Gelar Pahlawan Nasional sebagai Penghormatan Moral Tertinggi, Bukan Alat Pemutih Masa Lalu

 Kritik atas Pemberian Gelar Pahlawan Nasional kepada Soeharto

Ilustrasi kritikan kepada soeharto

Oleh: Pimpinan Umum Lembaga Pers Mahasiswa Laun 

Pemberian gelar Pahlawan Nasional kepada TNI (Purn) H. M. Soeharto melalui surat Sekretaris Militer Presiden Nomor: R-28/KSN/SM/GT.02.00/11/2025 tertanggal 6 November 2025 kembali memicu perdebatan publik. Langkah ini menimbulkan gelombang reaksi keras, baik dari kalangan akademisi, organisasi masyarakat sipil, maupun mahasiswa yang menilai keputusan tersebut belum melalui refleksi sejarah yang jujur dan berkeadilan.

Dari pemberitaan Kompas.id (23 Oktober 2025), Partai Golkar disebut menjadi pihak yang mengusulkan dan mendukung agar Soeharto dianugerahi gelar pahlawan nasional. Usulan itu kemudian diteruskan oleh Menteri Sosial Saifullah Yusuf kepada Menteri Kebudayaan sekaligus Ketua Dewan Gelar, Tanda Jasa, dan Tanda Kehormatan (GTK), Fadli Zon. Tak lama berselang, seperti dikutip dari Setkab.go.id (10 November 2025), Presiden Indonesia resmi menetapkan sepuluh tokoh penerima gelar pahlawan nasional, termasuk Soeharto di dalamnya.

Doc. Daftar Penerima Gelar Pahlawan Nasional 

Namun, penetapan tersebut menimbulkan gelombang kritik. Banyak kalangan menilai bahwa gelar pahlawan nasional tidak semestinya diberikan kepada sosok yang meninggalkan jejak panjang pelanggaran hak asasi manusia dan pembungkaman kebebasan rakyat.

Sejarah mencatat bahwa di balik pembangunan fisik dan stabilitas politik Orde Baru, terdapat sederet peristiwa kelam yang menyisakan luka mendalam:

Tragedi 1965–1966, menelan ratusan ribu korban tanpa proses hukum yang jelas.

Tragedi Tanjung Priok (1984) dan Talangsari (1989), menewaskan banyak warga sipil.

Penembakan misterius (1982–1985) yang menghilangkan banyak nyawa tanpa pertanggungjawaban.

Penghilangan paksa aktivis 1997–1998, hingga kini 13 aktivis belum ditemukan.

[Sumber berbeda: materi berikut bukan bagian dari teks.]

Column: NIHMS2085662-supplement-5.xlsx-Table_S5B-Gene_Name
Genes (1361): SPSB1 FAM234A CAVIN2 APOA2 KCNH4 NEDD4L USP2 ADCY2 NMUR2 ST8SIA1 CETN3 FASLG FGFR1 CLSTN1 EPHA5 CCDC149 LRRC7 PPP2R3A GUCY1A1 NCOA3 CSTPP1 LAPTM5 UPP2 FBXL17 CDKL4 TNFRSF21 CACNB2 TMEM150C SOCS5 INTU ANGPT1 ADGRA3 ECRG4 RAG2 STPG4 SLC15A5 RNF32 MYO10 PPP1R12B PAGE1 ZBTB18 GPR26 SOX5 NID2 SLC16A9 IL13RA2 GPC4 PRDM5 FANCF OR51E2 PPCDC TFCP2L1 OBI1 LRTM2 CYRIA NTF3 PLCB4 ZWINT RASSF9 BZW2 PIK3CG TEX47 DOCK4 NEGR1 PLD1 EDAR TMEM212 ZBTB16 RPL15 RGS18 DAOA ESD RPL10L TTR GMPR PLEKHA5 NOL4 ADGRV1 TACC1 BOD1L2 STARD3NL PTGR3 IMPG1 C10orf105 TMTC1 TENM2 CENPU KYNU CHMP1B TMEM178A DCLK2 STK33 SESN3 CTTNBP2NL DAAM1 MAG PROK2 SLC16A12 ZC3H15 VWC2 KCNU1 PMVK VWDE TMEM106B ADAMTS18 PLCL1 LRMDA NUAK2 INSC COL22A1 SDC1 GPR45 ITSN1 LY96 TM4SF5 FOXC1 OSMR IRX2 MAP3K4 SLC38A4 UBAC2 DDX50 FOXD1 XPNPEP1 TMEFF2 ATXN7 CNN3 RALA TMEM215 NFIB CSN3 IFT74 SORBS1 ATP6V1H STK24 MAPK10 SASH1 FAM107B KHDRBS3 INHBA LMO7 TLK1 ST3GAL5 STK26 METTL4 SELENOF CDH18 GPD2 ZNF277 SLCO6A1 CTAGE1 DHTKD1 GCLC ZC3HC1 RNF180 GADL1 OSR1 CDKN2B PTPRM CTTNBP2 GLDC ALDH1A1 CTNNA2 RTKN2 ASB18 LRRC3B PRDM14 IL1RAPL2 LYPD1 GLRA1 HACE1 SUCLG1 THUMPD2 DSC1 DGKB LBH FOXI2 NUP35 MSR1 SCTR SLC5A3 CXCL13 ECHDC1 ASB17 SH3GL2 LAMB1 MAGEB17 PPP1R2C HPDL RBM47 FAT3 ARHGAP21 HOPX ARHGAP18 SLC2A9 DCC GRAMD1C TPO EXT1 LLPH RPE VPS13B FMNL2 CDH5 LUM ADAM22 FZD1 ZFP57 MTR TP63 CDCP2 FMN2 ADGRB3 TNIK STXBP6 ETNK1 VAMP3 HK2 SNTG1 SACK1B YWHAB RFPL4B CSMD3 DIRAS3 WWC2 ERAP2 ARHGEF9 TAS2R1 ISX SHB SCN8A RAP2B CPAP GRXCR1 AP1S3 CNKSR2 ISM2 LEPR MB21D2 FAM9B FBXO38 EIF4E TMEM117 CLDN22 PABPC5 NRSN1 ANO4 PRR20C HSPG2 PTN PPIB PDC JADE1 CYLC2 C7orf33 TNN PTBP2 COX4I2 ECT2 NAP1L2 ACKR4 FGF18 RALYL SLC38A1 AREG CD34 PACRGL KLF5 CD200R1L SLC46A3 ARG1 KCNJ11 CCNY ANKRD30A SOX11 CHAC2 FUT9 TTC23L TBC1D1 SYNPO2L PCDH15 PPP1R1C RASGEF1B MEF2D SDHAF3 DNAH5 FZD4 PSMB5 CD200 COX7B2 NXPH1 SC5D ACSL1 DCTD AKAP12 PDLIM1 CD47 CCNG1 KLHL1 PHF3 CSMD1 RBMXL1 DYNC2H1 TBL1Y ANO3 ETFBKMT SLC35F4 GALC SRGAP1 NUDT9 VAC14 COL1A2 SLC35F6 OR2F1 HSPA12B GCN1 MAPK4 LRRTM4 SETBP1 CCDC196 CAMK2D FBXL4 ADCY9 LIMS2 SGK1 NFATC1 STK3 DEUP1 NANOS1 EMILIN2 RYR2 PTK2 MTTP ARL4C NAB1 EFEMP1 LYST ZFHX3 NCOA2 EVI5 EPS8L3 CWF19L2 PLCE1 ZNF281 RIT2 USP25 LRRC30 CSNK1G3 COL23A1 FGD6 GNRH2 NR1H4 SPHKAP UST FZD5 KCNAB1 PTPRD ALCAM SMPX B3GLCT FLNB MGAT5 GAS2 PRR5-ARHGAP8 PCSK1 CYP2R1 FSTL5 SLC34A2 REG3G CERKL MAP1LC3C TRPS1 ASH2L DPH3 ARL5B HDAC9 PRMT2IP JMJD1C TMEM120A SFRP5 TXK SERPINB5 BIRC3 ASB13 HMGB2 RPA3 DNAJC24 MMADHC CNTN5 SYT9 STPG2 NGF FBN2 LRRC55 NDST4 SNX16 AJAP1 TACR3 LIG4 PLPP3 DEPDC1 TM9SF2 SEMA5B BNC2 EEPD1 AKR1E2 SMARCA1 SERPINA1 SSTR4 BMPR1B SLC35F2 R3HCC1L TFEC TNFAIP8 RCOR1 CDK1 UQCC5 VEGFC ANXA3 LRRN1 TRIB1 TK2 PTPN14 PGM1 STMN2 ADAMTS3 TBX18 THOC1 TENM3 SESN1 GPR171 ANO1 ZCCHC2 POU4F1 DHX36 TMEM178B SPMIP3 KCNIP4 GRB14 TBC1D9 PAWR TIAM2 MEI4 ASAP1 SLAMF1 ANK1 IL6R HYAL4 COBL CCDC3 UGT2B4 FEZ2 LIX1 UQCRFS1 RAP2A SLC7A8 SMARCA2 EPB41L1 PTPN23 PRORP POSTN GRID2 PIRT ACSS3 DPP10 URAD CCBE1 HTR1F CADPS2 PSME4 OLIG3 GCNT4 ZP4 SLC22A2 PREP STAC SMAD4 SP3 DPYS GCA KICS2 ASAH1 KCNMA1 PPP4R3A TRAF3IP2 SNAP25 SLC46A2 CHST8 NRXN3 GYPA OTOL1 PKHD1 C12orf71 NDUFS4 NLRP3 CDHR3 GATA6 RMND1 PTPRT ETV1 TENM4 SMAD7 ATRNL1 PITPNM2 DHFR CNTNAP5 CDCA7L FGF13 SORL1 ADRA2A AR ADH7 RPRM EML5 GPR135 POU2F1 PIK3C2G MRTFB LCA5 ADAM12 KLHL4 ALOX15B TRABD2B PPFIA2 UTRN TAFA2 P2RX7 B3GALNT1 GBA3 ZSWIM2 IRX1 CD180 NCAM2 AK5 YAE1 ZNF33B DYNC1I1 NCAM1 AHSA1 P2RX3 BHLHE41 EPHA3 DOK6 STK39 RAPGEF2 FAM180A NEDD1 FSCB AIG1 ADGRL3 RORA COL6A3 LRP2 SFXN5 TNS3 SH3RF1 SPANXN1 PITX2 CRB1 TWIST1 NAALADL2 RICTOR NYAP2 ACTN4 SLC14A2 DNER STRA8 ERC2 FKBPL DCP2 NDUFV2 KIRREL1 SPATS2L ARHGAP32 DHX32 MME HPCAL4 PLCH1 TMEM135 USP13 JPH1 CXXC4 PBX1 SH2D4B KAT14 TANK FREM2 CNTN6 TAS2R16 TACSTD2 SULT1B1 MAT2B UNC13C RGS7BP AMDHD1 LNX1 EIF1B TNFRSF19 OR6Q1 CDH7 GRM3 ZNF385B GRIA3 IL7 ZNF703 LYZL1 GPATCH2 SYDE2 SLITRK1 GNG12 YTHDC1 GALNT7 SELE EXOC6 MAP4 CCSER1 KCNJ3 SREK1IP1 PLK2 ACSL6 EDNRA CNIH3 SLC35F3 ITGB1 ACO1 HPSE OLFM3 DYRK1A DORIP1 ACADM ABCA1 CUL1 ADCY10 MYOF ST6GALNAC2 NBEA PGCKA1 AHI1 OSTF1 CNOT10 TMTC2 SDSL GALNT13 PKN2 GJA1 MTNR1A PID1 SLC19A3 TEX13C CAAP1 RP1 JAK2 ADAM9 WDR72 PCLO APLNR C14orf180 RBMS3 FOXP1 GSG1 TNIP3 KITLG ID4 TBXAS1 PALLD CSTF2T GREM2 MAST4 LIFR RSL24D1 PLD5 VEPH1 PDE11A CDC42EP5 MROH2B SLC35D1 ADGRL4 EGFLAM ARHGAP22 GUCY1A2 CAPZA3 TSN MYOM2 TP53AIP1 NDFIP1 G3BP2 PCED1B EPC2 CACNB4 NT5E MTMR2 CNTN4 ANK2 NRG3 LRAT RTN4 XYLT1 NECTIN3 MAML3 SH3TC2 CALD1 DDX10 ZFAND3 NMNAT3 B4GALT6 THEMIS ARMC3 KIF21A SYNPO2 PHLDA1 FAT1 ELOVL7 RASAL2 PPP1R3C NTRK2 GASK1B PRG3 COL25A1 NUCKS1 DDX18 TMEM144 ZNF407 SCN5A SMYD3 BARHL1 SPANXN4 SPATA13 CYTIP RPS29 MMP20 LRIG3 BICD1 KRTAP19-8 PICALM KANK1 NNMT LDLRAD4 MRPL3 PLAT TPBGL XIRP2 H3-5 CTSC OR2D2 BMPER PTAFR CYSTM1 TNFSF13B NMBR KCMF1 DPP4 FRMD4A TNFSF11 GRIP2 PDHA2 IL15 ATP2B4 KPNA3 IZUMO3 PCDH7 FYB1 L3MBTL3 SP4 NOX4 IGSF11 BCAT1 TIMM21 LMNTD1 CTNND2 TMTC3 FAM131B PEX5L PRR16 NPPB CGA TSSK1B SLITRK6 MGST2 DCSTAMP METTL24 NKAIN3 TAL2 RANBP3 NR2F2 PPP6R2 LIN9 ZFAT RASSF10 FIBIN TFPI DNAH6 FAM3C FOXN2 COL4A1 CHODL DCAF12L1 SLC24A4 CALCRL WWOX VPS50 UGT8 ZNF808 PRKACB COLEC12 PDE4D SNCAIP IFRD1 IDH1 NKAIN2 FRZB AADAT SLC25A31 EFNA5 IVNS1ABP MTDH MYO1E ABCA13 ESR1 TRIM9 ZNF182 PALM2AKAP2 RDH14 PDE8B CHML NR5A2 ST6GALNAC5 CACNG1 ARMC2 TMX4 DDI1 FSTL4 DMAC1 CPA6 ADRA1D ADD3 HIVEP3 GMCL1 LRRCC1 C18orf54 FAM241A HSPA12A DERA CDC42SE2 ASB6 RBM25 PNPLA1 MCTP1 SPCS3 ZIC4 RND3 PLA2R1 MLANA RAI14 PHOX2B FHAD1 SH3D19 TCF12 CDH9 IFIT3 OTOR ACSL3 VPS13C MMP16 KCNS3 PDE9A AP3B1 FHIT TBK1 DLX6 DCBLD2 KCNH7 HIP1 DIPK1A SHTN1 F11 ZNF367 PPARGC1A AMPD3 TMEM47 FGFBP3 MINAR2 TPBG PIK3C3 KBTBD8 NFXL1 ABTB3 GBE1 CYP26A1 ELAPOR2 CALB2 NTM CCDC33 BMP4 IER5L DENND2A C1QL3 USP54 RHOB FBXO15 KCNV2 TSHZ3 NUDT12 TECRL IQGAP2 OMA1 FBXO33 MAN2A1 ATP1B1 LRRC70 AKAP6 DACH1 GPAT3 LHX5 BATF2 CCDC71L SAA1 LGSN MOXD1 FGG SETD2 FAM171B HHIPL2 LRP1B HES1 FDX1 SYNJ2 SMOC2 BCL2L14 SRBD1 TRIM42 CCDC42 DNAJB6 IKZF2 PTCHD4 TBC1D2 ARSB MFSD1 MYC NAP1L3 PRICKLE1 GLYATL1 NRP2 ANKDD1B APBA2 TLL1 GTF2A1L SBSPON AKNAD1 PDGFD VAV3 ZBBX VANGL2 PLG OPRM1 PLEKHG1 DKK2 RPS6KC1 POU5F2 C1orf21 DROSHA QTMAN UBE2E3 KIF2A SREBF1 KDR MGMT INSYN2A SLC1A3 HYI ZIC1 AKAP5 NEK7 BPNT2 AFF2 BCHE RIMS2 B4GALNT3 LAMA1 ANXA1 MED13L TMEM45A SHISA3 RANGRF MYPN DAPK1 ARHGAP42 POPDC2 TNIP1 SLC5A7 ZBTB10 GPC6 SINHCAF LHFPL2 DDX52 B3GALT1 GMNC TLCD4 PWWP2A RARB ST6GAL2 TKTL2 MBIP FCRL2 SMNDC1 TCAIM ESRRG PABPC4L RIOK1 B3GNT2 RAB12 FNDC3B DAPP1 KCNC4 SIDT1 EEF1E1 C2orf80 RXFP2 HIVEP2 KIT C6orf58 ERVFRD-1 SLCO3A1 ST18 DCTN6 TMEM200A SPPL3 PGS1 CCDC81 CLCN3 WDSUB1 LGR5 KEL LINGO2 AUTS2 PAPSS1 SCHIP1 PRMT6 EPHA4 SCLT1 HS3ST5 ADAMTS12 FBXL7 CARMIL1 ARL14EPL PTX3 SORT1 IGF2BP3 ZNF592 ATOH1 YY1 LAMA3 DOCK9 PLOD2 LRIG1 P2RY1 PTPRQ SATB2 C1orf226 MBL2 LITAF GATA4 MCM9 TP53I11 CDC14C COL12A1 FIGN RTRAF AGFG1 DUSP26 DUSP16 CBLB MECOM ELMO1 CDH8 MAPRE2 BTBD3 NCKAP1 EPCIP BDNF UCN3 HUNK ZFPM2 ZDHHC14 KPNA1 DEPDC1B CYP4A11 TET2 EXPH5 RAPGEF4 MYRFL TSHB LDHB PDP1 ROBO1 NBPF6 KLHL32 ETNPPL TBX5 DLG2 SLC9C2 TENT4A HMBOX1 HABP2 SYBU RNASE9 PPM1H LAMC1 SH3GLB1 PIGS SUCLG2 MGAT4C NALF1 C11orf58 STATH PON1 MID1 MYLK RELN VGLL4 DCBLD1 LRFN5 SLC6A15 RABGAP1L PANX1 CEP78 PLA2G12A KCNV1 SAT1 RHOBTB3 SOX17 LEAP2 ARHGAP20 SIPA1L3 TM4SF20 MRGPRX1 TXNDC8 PPFIBP1 RDX FGF20 WNK1 HEG1 CLVS2 CRYGN SLC5A12 PACRG VLDLR NELL2 NELL1 UBE3D MRAP2 PPP4R3C DNAJC10 GYG1 MSTN OVCH1 EGLN3 NAV3 MLIP UBE2W MED17 FAM110C CYP26B1 ADGRG7 TRIM44 SYT1 SYT16 PLXDC2 GCNT1 BPGM ADAMTSL4 PDE8A PRELID2 BRF2 ZC3H13 MRPL1 PPDPFL ARID1B AGTR1 GJB7 HEXB TM4SF4 ANK3 HHAT ROBO2 BANK1 ANKFN1 CFAP299 PDE1A DLEU7 TGFB3 TTLL2 APOB NOG GHR PHF8 KIAA1217 RNF146 TMEM161B SLC25A28 ANAPC10 UFL1 CPQ NLGN1 STAU2 CD226 GFRA1 CD38 GPM6A CLDN14 SRPK1 RSRP1 ZDBF2 COLEC10 LRRC4C ARL4A SLIT2 INPP4B BRINP3 ARL8B NKX2-6 SATB1 HECA GABRB2 HIF1A CDK20 MC4R AGA LIF PDE7B ANGPTL3 SMIM20 TEAD1 ASAP2 THSD7B TSHZ2 DDX1 LRATD1 ANO6 AFG2A GRIK2 MED30 OR51E1 NPY5R P2RY14 MUC6 KCTD12 MKRN2OS HYDIN GAPVD1 PRKD1 EEF1A1 EXOC8 PCDH18 RGMB GYPC ERICH3 AGK MYLIP DNAJC1 GOLGA7 UPK1B GC RFK FGF2 ZNF711 SVIL NALCN SRPK2 KCTD3 CXCR6 CNOT12 SDCBP ATP6V0A4 PAG1 SLC22A1 DLC1 RBPMS ADAMTS17 CSNK2A2 STOX2 HCCS PDZRN3 ANO10 POP5 TRABD2A SETX AIMP1 CAMK2G NBAS CCL16 IPO5 CNKSR3 ADAM19 MOCS1 GTF2IRD1 TSPAN18 PTGIS DHRS3 GCSAML CAPN13 FAM114A2 MYH15 PCSK5 NEMP2 BMP10 PDE1C SHOX2 CNTNAP2 MYOZ2 MITF ZBTB49 IGF1 UBE2V2 CLK4 HS6ST1 IMMP2L LBR KLF4 SOCS6 CDH12 CDH6 DIPK2A PSMD5 HTR3C SLC37A3 PTPRR MAPRE3 SLC2A14 FGFR2 TRAPPC9 PHF14 LMNB1 ITGA8 POT1 ATG10 SCIN HOXA1 SORCS1 PON2 CLEC16A TTN XKR9 ACTR3B ATP13A4 KCNK9 DSEL GXYLT1 CLEC2L ZIC3 KDM2B GNPNAT1 DUSP6 DCDC2C EPB41L3 SPART NFASC SLC24A2 LUZP2 FOXF1 CPM XPO1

Kekerasan terhadap perempuan Tionghoa pada Mei 1998, serta kekerasan sistematis di Aceh dan Papua.

Semua peristiwa itu, sebagaimana ditegaskan Lembaga Bantuan Hukum (LBH), menunjukkan bahwa pemerintahan Soeharto identik dengan pelanggaran HAM, pembungkaman pers, dan represi terhadap rakyat.

Dalam buku Apa Agama Teroris karya Anwar Kurniawan, dikutip tulisan Ariel Heryanto yang menyebut bahwa kebangkitan Islam di era Orde Baru bukanlah tanda keterbukaan Soeharto, melainkan strategi politik untuk mempertahankan kekuasaan setelah sebelumnya menindas kelompok Islam.

Pernyataan Ketua LPM Laun, Ubaid Dimas Romandhan

Menanggapi hal tersebut, Ketua Lembaga Pers Mahasiswa Laun, Ubaid Dimas Romandhan, menyampaikan kritik tajam terhadap keputusan pemerintah tersebut.

“Pemberian gelar pahlawan kepada Soeharto adalah bentuk pelunakan sejarah. Kita tidak boleh melupakan luka kolektif bangsa ini. Di balik pembangunan yang sering diagungkan, ada darah, air mata, dan suara-suara yang dibungkam. Gelar pahlawan seharusnya menjadi penghormatan moral tertinggi, bukan alat untuk memutihkan masa lalu,” tegas Ubaid.

Ia menambahkan bahwa mahasiswa memiliki tanggung jawab moral untuk menjaga ingatan sejarah agar tidak dikooptasi oleh kepentingan politik sesaat.

“Mahasiswa adalah penulis sejarah masa depan. Jika kita diam, maka generasi berikutnya hanya akan mengenal Soeharto sebagai ‘pahlawan’ tanpa mengetahui derita rakyat di balik kekuasaannya. Itu berbahaya bagi kesadaran bangsa,” lanjutnya.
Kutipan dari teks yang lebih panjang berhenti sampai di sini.